Самолетные часы легли на стол, рядом с коптилкой, отбросив стеклом циферблата рыжий зайчик на низкий бревенчатый потолок.
Домогалов, не стесняясь Дмитриева и Шутова, сначала плакал. Он уже несколько раз эвакуировал под обстрелом вражеской пехоты с ничейной полосы оружие, боеприпасы, приборы и документы с подбитых самолетов. Однако его, Домогалова, «ни одна вражеская пуля не берет», и он не может «дальше так, бескровно, искупать свою вину» и просит доверить ему самолет — будет мстить и за своего командира и за Тимура.
— У кого есть курить?
Первым сорвался с ящика Домогалов и протянул пачку сигарет:
— У разведчиков разжился… Трофейные.
Московец неспешно размял тугую сигарету и прикурил от коптилки. Кисловатый дым пополз к дверям.

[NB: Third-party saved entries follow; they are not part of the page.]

MAPK15
Homo sapiens, CM4AI KOLF21J CRISPRi Gene Perturbation Atlas, Harmonizome

Up-regulated genes (221):
BRINP2, GRIN3B, CASQ1, ADRB3, GGN, GLYATL1B, SLC2A14, ZNF831, GRIA1, MTTP, VN1R2, CBX8, ARMH2, AGBL4, UTS2B, HYAL4, COL16A1, DPF3, TGFB3, DNAI7, NMBR, STARD6, ROR1, CPLANE2, H2BC6,
FOXF1, KCNJ8, DGKI, BTN3A2, TCHH, RNFT1, NOTCH2NLB, LDHAL6A, FRMD7, SACK1A, TPST1, AHCY, MPL, TTLL2, VAX2, CCDC17, APOC4, KCTD19, C1RL, S1PR5, PIP, TREH, KMO, TLR2, BIRC3,
ITPKA, ARMH4, ANKRD33, CNTN5, GPR83, CPSF4L, WRNIP1, EMCN, ENC1, ASB11, LILRA6, STEAP4, H2AC1, DEFB109B, APOBEC3A, TMEM233, SHD, ZNF70, CFAP221, GIPR, LPCAT3, UNC13C, GPR20, NRN1, TYW5,
PBXIP1, GABRG1, DUSP2, PAX9, DEPP1, PCSK7, FMO3, MRPS21, CCDC63, OMG, ELANE, BDKRB2, FABP12, CCDC198, CER1, RERGL, CAMK2A, MCMDC2, PTH1R, CRACR2A, DSG1, CEMP1, GOLGA8K, ATOH8, F2,
PARP10, ITGAL, CACNG1, AKAP3, NMUR2, PTPN22, TAS2R19, MAGEB17, GABRA4, FARP2, IRF8, OR2B6, GATAD1, GLRB, ANKRD34A, CLNK, CHST10, HTD2, ERAS, RDH16, TUBGCP5, PDE7B, UBR3, DOK7, SERINC5,
ATP6V1E1, GJB4, CXCL13, CLDN34, SLCO2B1, CAMK1G, PHGR1, SLC17A3, SLC6A17, KCNE2, HBA2, FMO5, SPEM1, TMEM176A, GTPBP8, GAD1, LBHD1, HPD, PSMD10, ATP10B, THRSP, TMPRSS15, IRAG2, CLCA1, SRRM3,
MAB21L2, STAT4, GPD1, TMEM169, UBE2Q1, SUSD2, KLHL1, IGFBP7, GPR33, EIF4E1B, ERVV-1, GDA, MAGEB1, EBF4, NCAPD2, CERKL, BRDT, C3orf80, BTNL2, NCCRP1, SLC38A3, TERB1, LGALS12, ADGRG3, PSMA1,
TREML2, LOX, PRSS50, MLANA, B4GALNT1, TSPAN16, MYBPC1, ADRA1B, CATSPERZ, RAD21L1, CD68, NAPSA, ACTL6B, TSSK3, TREML1, WWP2, F7, PLEKHG1, ENTPD8, SINHCAF, LRRC3B, ZC3H15, ZNF492, KCNJ15, ACYP2,
BICD2, ALOX15, KCTD10, RIPOR1, ZFP14, STRIT1, SLC13A5, AANAT, ITGA10, PODN, GLRA3, PLA2G2A, FOXC1, DND1, PRDM16, INSL3, RAPSN, BGN, UBA6, RAMP1, BTNL8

— Таким образом, — наконец проговорил Московец, — тебе, комиссар, с Захаренковым организовать похороны. Свяжись с политотделом дивизии. Ворошилов должен прибыть — телеграмму прислал.
Дмитриев быстро встал:
— Да, забыл сказать. Я ж из политотдела к вам. Только что получена вторая телеграмма от маршала: по не зависящим от него обстоятельствам прилететь на похороны не сможет. Пишет, чтоб хоронили без него. Приедет на могилу… позже.
Московец глубоко затянулся и долго выдыхал тоненькую струйку дыма.
— Одним словом, тебе с Захаренковым… как положено.
— Слушаюсь, Пимен Корнеевич.
— Теперь с тобой, земляк. Сиди, сиди… Ты что, ногу повредил?
— Пустяки, товарищ майор. Хоть сейчас в воздух! «Як» только вывезти и основательно подремонтировать надо.
— Повремени, повремени, — помахал на него сигаретой Московец. — Подремонтируйся сам как следует. Машину, получишь другую. Насчет пистолета пиши объяснение. А теперь вот что: какие вещи остались на квартире у лейтенанта Фрунзе?
— Реглан перед вылетом он оставил у своего механика, а дома — один чемодан.
Московец выдвинул ящик и выложил на стол кобуру с пистолетом и кортик в чехле.
— Это — тоже его личное. Возьмешь и положишь в чемодан. Туда же и реглан, если втиснется. Переправим родственникам.
Шутов взял пистолет и кортик, нечаянно зацепив часы. Рыжий зайчик на потолке перескочил с одного бревна на другое. Помолчав, Московец вонзил остро вспыхнувший взгляд в Домогалова:
— Говоришь, вражеская пуля не берет? Она, друг ситный, даже таких отважных и сноровистых орлят, как Тимур, берет. А с машиной так поступим. Вывози с механиками поломанный «як» младшего лейтенанта, ремонтируй его и — летай. Мсти и за Елисеева, и за Тимура, и за всех наших павших. А главное — за себя, за то, что их, «рихтгофенцев», считал орлами, а себя курицей. Уразумел?
Домогалов вскочил, даже затрясся:
— Да я… да вы еще узнаете… Спасибо, Батя, за веру.
. — Но-но, Батя… — проворчал Московец, раздавливая в пепельнице окурок. — У меня еще таких сынков, чтоб в трибунал попадали, не водилось. Ты ж не в счет. А верю потому, что не могу допустить, чтоб в такой тяжкий для фронта час летчик на земле отсиживался. Для чего тебя учили?
— Вот вы увидите… вы еще узнаете… — сбивчиво лопотал тот, размазывая рукавом по худому лицу слезы.
Шутов неприязненно глядел на него и не верил ему. Не' верил ни слезам, ни перерождению. И еще огорчительно было сознавать, что подбитый «як» поручен неприятному ему человеку.